Monday, May 17, 2010

Monday, Monday

I expect my Mondays to go a certain way. I get up, get dressed in my grubbiest clothes, and spend the entire day doing the family's laundry and cleaning the house top to bottom. I do not schedule appointments. I do not leave the house. I am a house cleaning hermit.

This works well for me, because then I ignore housework and laundry for the rest of the week. By ignore I mean I will pick up clutter and do the dishes, but that is it. No scrubbing for me. My family has learned to live with this system.

Parker: "Mom, I have no clean pants to wear to school."
Me: "It's Monday. You'll have clean pants when you get home."
Parker: "What will I wear today?"
Me: "Your Sunday pants."
Parker: "I'll be too embarrassed."
Me: "Then wear shorts."
Parker: "I'm cold."
Me: "You'll be fine."

McKay: "Deacon dumped an entire box of crackers on the living room floor."
Me: "Pick up the big pieces. I'll vacuum on Monday."

Chris: "Is this mud in the bathroom sink?"
Me: "Yep. McKay played in the mud, and then washed her feet in the sink."
Chris: "Were you planning on cleaning the mud out of the sink?"
Me: "Yes, I am. On Monday."

I love my system. But today my system failed me. It's nine o'clock at night. The house is a disaster. The dirty laundry is piled in front of the washing machine. All because of eighth commandment breakers.

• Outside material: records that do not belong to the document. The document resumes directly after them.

A KEGG organism pathway
Organism: Ferrovum myxofaciens (Prokaryotes > Bacteria > Betaproteobacteria > Ferrovum)

Reactions:
L-Glutamate <=> Ammonia + 2-Oxoglutarate. L-Glutamate + NADP+ + H2O <=> 2-Oxoglutarate + Ammonia + NADPH + H+ (R00248, EC 1.4.1.13). Catalysed by glutamate synthase (NADPH) large chain: gltB (HO273_08530); glutamate synthase (NADPH) small chain: HO273_08535.
L-Glutamine + 2-Oxoglutarate => L-Glutamate. 2 L-Glutamate + NADP+ <=> L-Glutamine + 2-Oxoglutarate + NADPH + H+ (R00114, EC 1.4.1.13). Catalysed by glutamate synthase (NADPH) large chain: gltB; glutamate synthase (NADPH) small chain: HO273_08535.
L-Glutamine => Ammonia + L-Glutamate. L-Glutamine + H2O <=> L-Glutamate + Ammonia (R00256, EC 6.3.5.5). Catalysed by carbamoyl-phosphate synthase large subunit: carB (HO273_09360); carbamoyl-phosphate synthase small subunit: carA (HO273_09355).
L-Glutamine => Carbamoyl phosphate. 2 ATP + L-Glutamine + HCO3- + H2O <=> 2 ADP + Orthophosphate + L-Glutamate + Carbamoyl phosphate (R00575, EC 6.3.5.5). Catalysed by carbamoyl-phosphate synthase large subunit: carB; carbamoyl-phosphate synthase small subunit: carA.
L-Glutamine => D-Glucosamine 6-phosphate. L-Glutamine + D-Fructose 6-phosphate <=> L-Glutamate + D-Glucosamine 6-phosphate (R00768, EC 2.6.1.16). Catalysed by glutamine---fructose-6-phosphate transaminase (isomerizing): glmS (HO273_07170).
L-Glutamine => 5-Phosphoribosylamine. 5-Phosphoribosylamine + Diphosphate + L-Glutamate <=> L-Glutamine + 5-Phospho-alpha-D-ribose 1-diphosphate + H2O (R01072, EC 2.4.2.14). Catalysed by amidophosphoribosyltransferase: purF (HO273_12455).
L-Alanine => Pyruvate. L-Alanine + Glyoxylate <=> Pyruvate + Glycine (R00369, EC 2.6.1.44). Catalysed by alanine-glyoxylate transaminase / serine-glyoxylate transaminase / serine-pyruvate transaminase: HO273_03875, HO273_09310.
L-Aspartate => Oxaloacetate. L-Aspartate + H2O + Oxygen <=> Oxaloacetate + Ammonia + Hydrogen peroxide (R00357, EC 1.4.3.16). Catalysed by L-aspartate oxidase: nadB (HO273_01795).
L-Aspartate <=> L-Asparagine. ATP + L-Aspartate + L-Glutamine + H2O <=> AMP + Diphosphate + L-Asparagine + L-Glutamate (R00578, EC 6.3.5.4). Catalysed by asparagine synthase (glutamine-hydrolysing): HO273_04285, HO273_11155.
L-Aspartate => N6-(1,2-Dicarboxyethyl)-AMP. GTP + IMP + L-Aspartate <=> GDP + Orthophosphate + N6-(1,2-Dicarboxyethyl)-AMP (R01135, EC 6.3.4.4). Catalysed by adenylosuccinate synthase: HO273_12525.
N6-(1,2-Dicarboxyethyl)-AMP => Fumarate. N6-(1,2-Dicarboxyethyl)-AMP <=> Fumarate + AMP (R01083, EC 4.3.2.2). Catalysed by adenylosuccinate lyase: purB (HO273_06050).
L-Aspartate => N-Carbamoyl-L-aspartate. Carbamoyl phosphate + L-Aspartate <=> Orthophosphate + N-Carbamoyl-L-aspartate (R01397, EC 2.1.3.2). Catalysed by aspartate carbamoyltransferase catalytic subunit: HO273_08065.
L-Aspartate => N-(L-Arginino)succinate. ATP + L-Citrulline + L-Aspartate <=> AMP + Diphosphate + N-(L-Arginino)succinate (R01954, EC 6.3.4.5). Catalysed by argininosuccinate synthase: HO273_10485.
N-(L-Arginino)succinate => Fumarate. N-(L-Arginino)succinate <=> Fumarate + L-Arginine (R01086, EC 4.3.2.1). Catalysed by argininosuccinate lyase: argH (HO273_07995).

The pathway described above: Alanine, aspartate and glutamate metabolism - Ferrovum myxofaciens
KEGG pathway fmy00250
Class: Metabolism > Amino acid metabolism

Things were going along swimmingly this morning. I had my first load of laundry in the washing machine by 6:45 a.m. I had dressed myself in the capris that make my butt look big--perfect laundry day attire. The kids were dressed, fed. Parker's lunch was packed, and he was off to school. By 9:30 I had thrown my third load of laundry in the washing machine, and was off for a quick trip to the grocery store to cash in on my Albertson's doublers. Everything I wanted was in stock and thirty minutes later I was checking out. At this point I was kind of mentally back-patting myself. I mean, really, I was doing awesome. Three loads of laundry, groceries, and dressed children by a little after ten--that never happens. But then I went to pay, and my debit card refused to work.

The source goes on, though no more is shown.